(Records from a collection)
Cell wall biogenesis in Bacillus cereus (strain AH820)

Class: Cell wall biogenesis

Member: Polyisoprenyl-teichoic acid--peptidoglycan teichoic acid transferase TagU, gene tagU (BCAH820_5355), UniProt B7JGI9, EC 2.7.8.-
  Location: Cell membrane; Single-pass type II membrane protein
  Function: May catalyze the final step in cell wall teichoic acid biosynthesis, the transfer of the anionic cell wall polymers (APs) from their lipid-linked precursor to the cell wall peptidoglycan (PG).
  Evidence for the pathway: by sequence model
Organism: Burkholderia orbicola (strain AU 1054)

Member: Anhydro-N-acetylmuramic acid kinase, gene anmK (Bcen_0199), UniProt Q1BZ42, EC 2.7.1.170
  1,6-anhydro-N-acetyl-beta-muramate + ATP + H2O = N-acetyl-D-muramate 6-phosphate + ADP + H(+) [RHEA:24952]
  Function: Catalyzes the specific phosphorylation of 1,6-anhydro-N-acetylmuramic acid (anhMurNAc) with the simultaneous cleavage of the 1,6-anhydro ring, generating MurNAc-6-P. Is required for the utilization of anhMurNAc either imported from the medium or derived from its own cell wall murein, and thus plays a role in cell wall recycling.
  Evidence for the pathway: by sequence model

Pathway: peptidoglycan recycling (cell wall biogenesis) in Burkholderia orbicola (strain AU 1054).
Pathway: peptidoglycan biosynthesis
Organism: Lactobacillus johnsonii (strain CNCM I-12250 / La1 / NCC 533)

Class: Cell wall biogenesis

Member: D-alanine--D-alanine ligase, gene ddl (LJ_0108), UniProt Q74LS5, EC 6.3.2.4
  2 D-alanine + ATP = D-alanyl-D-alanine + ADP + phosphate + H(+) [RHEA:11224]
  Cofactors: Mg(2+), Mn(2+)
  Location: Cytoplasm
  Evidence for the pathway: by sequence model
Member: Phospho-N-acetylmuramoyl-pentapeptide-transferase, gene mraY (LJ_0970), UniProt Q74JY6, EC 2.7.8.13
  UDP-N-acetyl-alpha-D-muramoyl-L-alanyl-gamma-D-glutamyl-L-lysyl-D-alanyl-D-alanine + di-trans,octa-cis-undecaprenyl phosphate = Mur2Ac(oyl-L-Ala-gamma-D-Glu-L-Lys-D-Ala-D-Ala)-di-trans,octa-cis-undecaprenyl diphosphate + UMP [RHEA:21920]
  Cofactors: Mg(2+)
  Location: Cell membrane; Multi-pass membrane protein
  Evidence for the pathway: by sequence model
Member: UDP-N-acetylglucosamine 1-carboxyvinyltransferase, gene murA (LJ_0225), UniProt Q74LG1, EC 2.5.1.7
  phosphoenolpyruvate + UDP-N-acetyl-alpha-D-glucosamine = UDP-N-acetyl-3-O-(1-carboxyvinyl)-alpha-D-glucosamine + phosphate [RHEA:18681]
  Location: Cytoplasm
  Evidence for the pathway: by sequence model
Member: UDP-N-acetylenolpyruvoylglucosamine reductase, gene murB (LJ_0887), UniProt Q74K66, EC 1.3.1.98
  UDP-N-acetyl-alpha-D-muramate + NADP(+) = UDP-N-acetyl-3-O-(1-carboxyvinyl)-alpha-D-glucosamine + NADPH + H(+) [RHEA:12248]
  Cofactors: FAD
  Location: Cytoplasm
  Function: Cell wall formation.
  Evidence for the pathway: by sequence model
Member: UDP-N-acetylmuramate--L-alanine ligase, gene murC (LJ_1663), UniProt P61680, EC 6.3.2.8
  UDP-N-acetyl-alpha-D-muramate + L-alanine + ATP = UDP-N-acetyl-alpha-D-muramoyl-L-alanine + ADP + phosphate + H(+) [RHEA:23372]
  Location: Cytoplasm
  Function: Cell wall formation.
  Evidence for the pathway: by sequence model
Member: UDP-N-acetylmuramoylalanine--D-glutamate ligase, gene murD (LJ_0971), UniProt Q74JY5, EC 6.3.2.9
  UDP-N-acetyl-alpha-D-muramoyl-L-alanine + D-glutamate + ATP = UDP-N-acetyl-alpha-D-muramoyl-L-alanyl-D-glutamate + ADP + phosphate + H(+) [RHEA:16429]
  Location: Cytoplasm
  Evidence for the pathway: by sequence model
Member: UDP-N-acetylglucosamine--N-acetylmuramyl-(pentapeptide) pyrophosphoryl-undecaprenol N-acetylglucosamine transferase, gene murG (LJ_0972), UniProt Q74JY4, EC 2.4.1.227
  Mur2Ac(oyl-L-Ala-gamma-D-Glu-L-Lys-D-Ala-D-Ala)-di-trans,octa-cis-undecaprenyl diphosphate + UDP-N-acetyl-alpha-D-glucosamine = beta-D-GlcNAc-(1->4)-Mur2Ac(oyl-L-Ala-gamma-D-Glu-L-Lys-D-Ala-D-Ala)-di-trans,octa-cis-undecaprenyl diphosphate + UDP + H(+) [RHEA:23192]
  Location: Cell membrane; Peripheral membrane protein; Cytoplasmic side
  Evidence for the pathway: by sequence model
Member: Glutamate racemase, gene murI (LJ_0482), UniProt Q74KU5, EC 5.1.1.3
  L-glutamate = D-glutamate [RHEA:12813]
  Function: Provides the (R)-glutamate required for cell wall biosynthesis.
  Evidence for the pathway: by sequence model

EXERCISE INSTRUCTIONS: What you output should match every line above exactly.

TASK SOLUTION:
Cell wall biogenesis in Bacillus cereus (strain AH820)

Class: Cell wall biogenesis

Member: Polyisoprenyl-teichoic acid--peptidoglycan teichoic acid transferase TagU, gene tagU (BCAH820_5355), UniProt B7JGI9, EC 2.7.8.-
  Location: Cell membrane; Single-pass type II membrane protein
  Function: May catalyze the final step in cell wall teichoic acid biosynthesis, the transfer of the anionic cell wall polymers (APs) from their lipid-linked precursor to the cell wall peptidoglycan (PG).
  Evidence for the pathway: by sequence model
Organism: Burkholderia orbicola (strain AU 1054)

Member: Anhydro-N-acetylmuramic acid kinase, gene anmK (Bcen_0199), UniProt Q1BZ42, EC 2.7.1.170
  1,6-anhydro-N-acetyl-beta-muramate + ATP + H2O = N-acetyl-D-muramate 6-phosphate + ADP + H(+) [RHEA:24952]
  Function: Catalyzes the specific phosphorylation of 1,6-anhydro-N-acetylmuramic acid (anhMurNAc) with the simultaneous cleavage of the 1,6-anhydro ring, generating MurNAc-6-P. Is required for the utilization of anhMurNAc either imported from the medium or derived from its own cell wall murein, and thus plays a role in cell wall recycling.
  Evidence for the pathway: by sequence model

Pathway: peptidoglycan recycling (cell wall biogenesis) in Burkholderia orbicola (strain AU 1054).
Pathway: peptidoglycan biosynthesis
Organism: Lactobacillus johnsonii (strain CNCM I-12250 / La1 / NCC 533)

Class: Cell wall biogenesis

Member: D-alanine--D-alanine ligase, gene ddl (LJ_0108), UniProt Q74LS5, EC 6.3.2.4
  2 D-alanine + ATP = D-alanyl-D-alanine + ADP + phosphate + H(+) [RHEA:11224]
  Cofactors: Mg(2+), Mn(2+)
  Location: Cytoplasm
  Evidence for the pathway: by sequence model
Member: Phospho-N-acetylmuramoyl-pentapeptide-transferase, gene mraY (LJ_0970), UniProt Q74JY6, EC 2.7.8.13
  UDP-N-acetyl-alpha-D-muramoyl-L-alanyl-gamma-D-glutamyl-L-lysyl-D-alanyl-D-alanine + di-trans,octa-cis-undecaprenyl phosphate = Mur2Ac(oyl-L-Ala-gamma-D-Glu-L-Lys-D-Ala-D-Ala)-di-trans,octa-cis-undecaprenyl diphosphate + UMP [RHEA:21920]
  Cofactors: Mg(2+)
  Location: Cell membrane; Multi-pass membrane protein
  Evidence for the pathway: by sequence model
Member: UDP-N-acetylglucosamine 1-carboxyvinyltransferase, gene murA (LJ_0225), UniProt Q74LG1, EC 2.5.1.7
  phosphoenolpyruvate + UDP-N-acetyl-alpha-D-glucosamine = UDP-N-acetyl-3-O-(1-carboxyvinyl)-alpha-D-glucosamine + phosphate [RHEA:18681]
  Location: Cytoplasm
  Evidence for the pathway: by sequence model
Member: UDP-N-acetylenolpyruvoylglucosamine reductase, gene murB (LJ_0887), UniProt Q74K66, EC 1.3.1.98
  UDP-N-acetyl-alpha-D-muramate + NADP(+) = UDP-N-acetyl-3-O-(1-carboxyvinyl)-alpha-D-glucosamine + NADPH + H(+) [RHEA:12248]
  Cofactors: FAD
  Location: Cytoplasm
  Function: Cell wall formation.
  Evidence for the pathway: by sequence model
Member: UDP-N-acetylmuramate--L-alanine ligase, gene murC (LJ_1663), UniProt P61680, EC 6.3.2.8
  UDP-N-acetyl-alpha-D-muramate + L-alanine + ATP = UDP-N-acetyl-alpha-D-muramoyl-L-alanine + ADP + phosphate + H(+) [RHEA:23372]
  Location: Cytoplasm
  Function: Cell wall formation.
  Evidence for the pathway: by sequence model
Member: UDP-N-acetylmuramoylalanine--D-glutamate ligase, gene murD (LJ_0971), UniProt Q74JY5, EC 6.3.2.9
  UDP-N-acetyl-alpha-D-muramoyl-L-alanine + D-glutamate + ATP = UDP-N-acetyl-alpha-D-muramoyl-L-alanyl-D-glutamate + ADP + phosphate + H(+) [RHEA:16429]
  Location: Cytoplasm
  Evidence for the pathway: by sequence model
Member: UDP-N-acetylglucosamine--N-acetylmuramyl-(pentapeptide) pyrophosphoryl-undecaprenol N-acetylglucosamine transferase, gene murG (LJ_0972), UniProt Q74JY4, EC 2.4.1.227
  Mur2Ac(oyl-L-Ala-gamma-D-Glu-L-Lys-D-Ala-D-Ala)-di-trans,octa-cis-undecaprenyl diphosphate + UDP-N-acetyl-alpha-D-glucosamine = beta-D-GlcNAc-(1->4)-Mur2Ac(oyl-L-Ala-gamma-D-Glu-L-Lys-D-Ala-D-Ala)-di-trans,octa-cis-undecaprenyl diphosphate + UDP + H(+) [RHEA:23192]
  Location: Cell membrane; Peripheral membrane protein; Cytoplasmic side
  Evidence for the pathway: by sequence model
Member: Glutamate racemase, gene murI (LJ_0482), UniProt Q74KU5, EC 5.1.1.3
  L-glutamate = D-glutamate [RHEA:12813]
  Function: Provides the (R)-glutamate required for cell wall biosynthesis.
  Evidence for the pathway: by sequence model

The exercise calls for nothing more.